→ **Stored data**:
◆ ◆ ◆ ◆ ◆ ◆ ◆
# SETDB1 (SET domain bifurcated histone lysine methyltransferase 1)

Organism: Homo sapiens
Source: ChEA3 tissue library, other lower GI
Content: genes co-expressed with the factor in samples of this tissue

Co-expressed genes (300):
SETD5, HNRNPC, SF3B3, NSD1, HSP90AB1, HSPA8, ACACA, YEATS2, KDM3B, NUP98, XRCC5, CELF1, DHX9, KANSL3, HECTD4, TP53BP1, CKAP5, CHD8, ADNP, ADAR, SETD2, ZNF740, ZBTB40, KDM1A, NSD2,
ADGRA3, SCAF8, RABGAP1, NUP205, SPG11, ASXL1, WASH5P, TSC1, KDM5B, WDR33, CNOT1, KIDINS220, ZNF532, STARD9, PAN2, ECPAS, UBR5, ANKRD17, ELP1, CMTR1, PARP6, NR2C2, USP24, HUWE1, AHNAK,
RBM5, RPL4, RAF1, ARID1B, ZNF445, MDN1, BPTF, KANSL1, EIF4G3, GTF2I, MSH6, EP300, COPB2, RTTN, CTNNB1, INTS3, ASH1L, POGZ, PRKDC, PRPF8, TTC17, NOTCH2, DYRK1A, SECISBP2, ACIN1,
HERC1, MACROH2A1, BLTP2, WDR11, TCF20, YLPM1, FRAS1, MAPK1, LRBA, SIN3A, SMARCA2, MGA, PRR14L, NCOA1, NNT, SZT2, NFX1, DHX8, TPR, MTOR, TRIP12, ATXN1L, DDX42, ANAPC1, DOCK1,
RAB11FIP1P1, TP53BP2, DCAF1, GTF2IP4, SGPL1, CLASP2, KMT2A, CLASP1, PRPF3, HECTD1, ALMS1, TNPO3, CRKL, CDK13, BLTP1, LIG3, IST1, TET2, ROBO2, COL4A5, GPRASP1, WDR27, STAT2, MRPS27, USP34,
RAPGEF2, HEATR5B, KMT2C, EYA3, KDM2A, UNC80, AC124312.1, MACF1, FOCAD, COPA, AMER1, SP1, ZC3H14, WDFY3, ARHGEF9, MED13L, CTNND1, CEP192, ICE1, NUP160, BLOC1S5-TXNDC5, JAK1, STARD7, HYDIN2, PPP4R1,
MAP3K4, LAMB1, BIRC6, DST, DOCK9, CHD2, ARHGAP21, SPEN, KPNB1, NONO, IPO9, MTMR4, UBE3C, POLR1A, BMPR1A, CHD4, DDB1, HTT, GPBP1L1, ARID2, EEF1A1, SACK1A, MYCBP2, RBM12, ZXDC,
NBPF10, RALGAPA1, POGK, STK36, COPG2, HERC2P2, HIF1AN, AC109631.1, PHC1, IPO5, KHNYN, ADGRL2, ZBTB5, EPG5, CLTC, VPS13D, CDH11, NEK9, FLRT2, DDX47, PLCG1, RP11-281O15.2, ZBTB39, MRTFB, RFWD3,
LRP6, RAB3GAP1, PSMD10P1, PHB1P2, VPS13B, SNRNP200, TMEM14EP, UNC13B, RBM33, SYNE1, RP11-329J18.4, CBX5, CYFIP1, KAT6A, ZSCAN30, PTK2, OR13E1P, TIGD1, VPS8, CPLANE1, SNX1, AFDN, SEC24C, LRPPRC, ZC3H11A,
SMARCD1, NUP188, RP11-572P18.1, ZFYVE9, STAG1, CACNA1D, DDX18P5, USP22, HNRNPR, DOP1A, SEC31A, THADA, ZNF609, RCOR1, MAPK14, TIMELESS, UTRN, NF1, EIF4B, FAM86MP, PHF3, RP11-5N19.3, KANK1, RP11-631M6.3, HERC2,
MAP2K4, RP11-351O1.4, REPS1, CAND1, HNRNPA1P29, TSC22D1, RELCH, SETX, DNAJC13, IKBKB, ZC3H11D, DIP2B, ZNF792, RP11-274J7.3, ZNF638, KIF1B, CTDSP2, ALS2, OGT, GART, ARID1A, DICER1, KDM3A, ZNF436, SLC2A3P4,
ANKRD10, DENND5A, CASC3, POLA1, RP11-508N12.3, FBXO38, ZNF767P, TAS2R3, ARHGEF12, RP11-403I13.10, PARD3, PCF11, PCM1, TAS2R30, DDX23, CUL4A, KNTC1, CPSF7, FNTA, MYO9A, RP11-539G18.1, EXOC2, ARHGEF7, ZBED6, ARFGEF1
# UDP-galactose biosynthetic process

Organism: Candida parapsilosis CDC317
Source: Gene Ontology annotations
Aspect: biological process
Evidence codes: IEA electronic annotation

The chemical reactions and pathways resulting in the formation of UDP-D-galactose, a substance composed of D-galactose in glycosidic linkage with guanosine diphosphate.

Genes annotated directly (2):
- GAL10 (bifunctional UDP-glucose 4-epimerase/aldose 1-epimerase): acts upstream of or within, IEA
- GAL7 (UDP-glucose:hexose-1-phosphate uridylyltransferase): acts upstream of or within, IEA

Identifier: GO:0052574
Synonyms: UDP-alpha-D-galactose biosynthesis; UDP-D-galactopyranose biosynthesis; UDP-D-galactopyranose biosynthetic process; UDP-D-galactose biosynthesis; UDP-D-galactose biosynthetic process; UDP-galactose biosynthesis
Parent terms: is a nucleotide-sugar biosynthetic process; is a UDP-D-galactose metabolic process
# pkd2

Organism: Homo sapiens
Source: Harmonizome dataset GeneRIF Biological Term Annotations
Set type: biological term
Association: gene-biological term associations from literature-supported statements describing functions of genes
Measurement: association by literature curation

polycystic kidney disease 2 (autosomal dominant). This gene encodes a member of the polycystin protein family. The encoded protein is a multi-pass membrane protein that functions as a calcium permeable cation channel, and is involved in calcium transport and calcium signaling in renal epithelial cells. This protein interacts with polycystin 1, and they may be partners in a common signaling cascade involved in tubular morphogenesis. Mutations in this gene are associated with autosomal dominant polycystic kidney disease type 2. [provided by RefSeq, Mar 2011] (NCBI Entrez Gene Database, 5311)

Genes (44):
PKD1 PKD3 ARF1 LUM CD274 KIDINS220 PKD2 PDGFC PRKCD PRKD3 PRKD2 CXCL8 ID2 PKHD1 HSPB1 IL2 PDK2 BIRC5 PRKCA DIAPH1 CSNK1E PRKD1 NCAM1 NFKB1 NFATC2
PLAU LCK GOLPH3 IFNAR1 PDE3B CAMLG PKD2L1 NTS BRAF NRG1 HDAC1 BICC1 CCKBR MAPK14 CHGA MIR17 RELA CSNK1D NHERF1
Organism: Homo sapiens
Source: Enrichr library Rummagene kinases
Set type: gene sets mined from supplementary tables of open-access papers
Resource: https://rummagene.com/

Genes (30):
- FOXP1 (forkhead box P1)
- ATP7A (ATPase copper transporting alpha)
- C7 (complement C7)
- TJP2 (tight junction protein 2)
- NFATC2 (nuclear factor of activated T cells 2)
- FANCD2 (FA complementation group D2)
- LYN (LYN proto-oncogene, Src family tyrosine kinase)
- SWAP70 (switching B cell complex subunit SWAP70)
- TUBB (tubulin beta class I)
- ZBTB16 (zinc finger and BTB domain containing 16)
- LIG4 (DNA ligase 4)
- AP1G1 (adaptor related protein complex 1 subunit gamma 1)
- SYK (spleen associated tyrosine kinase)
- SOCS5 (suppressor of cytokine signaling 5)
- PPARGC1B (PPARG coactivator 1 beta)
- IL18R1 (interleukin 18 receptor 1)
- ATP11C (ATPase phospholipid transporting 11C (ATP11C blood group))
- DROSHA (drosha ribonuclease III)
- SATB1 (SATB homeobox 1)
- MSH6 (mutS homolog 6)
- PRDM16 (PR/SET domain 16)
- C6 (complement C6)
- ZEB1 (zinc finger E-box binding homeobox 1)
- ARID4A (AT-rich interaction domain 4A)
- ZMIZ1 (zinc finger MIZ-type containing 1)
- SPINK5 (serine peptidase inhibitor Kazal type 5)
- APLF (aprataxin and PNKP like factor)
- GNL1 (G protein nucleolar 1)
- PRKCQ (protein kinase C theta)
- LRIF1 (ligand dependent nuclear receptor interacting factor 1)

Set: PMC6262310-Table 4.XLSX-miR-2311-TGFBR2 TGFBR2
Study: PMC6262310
◆ ◆ ◆ ◆ ◆ ◆ ◆
→ **What you need to do**:
Find and copy every line in the entries above where the string "group" occurs.

→ **Reply**:
- FANCD2 (FA complementation group D2)
- ATP11C (ATPase phospholipid transporting 11C (ATP11C blood group))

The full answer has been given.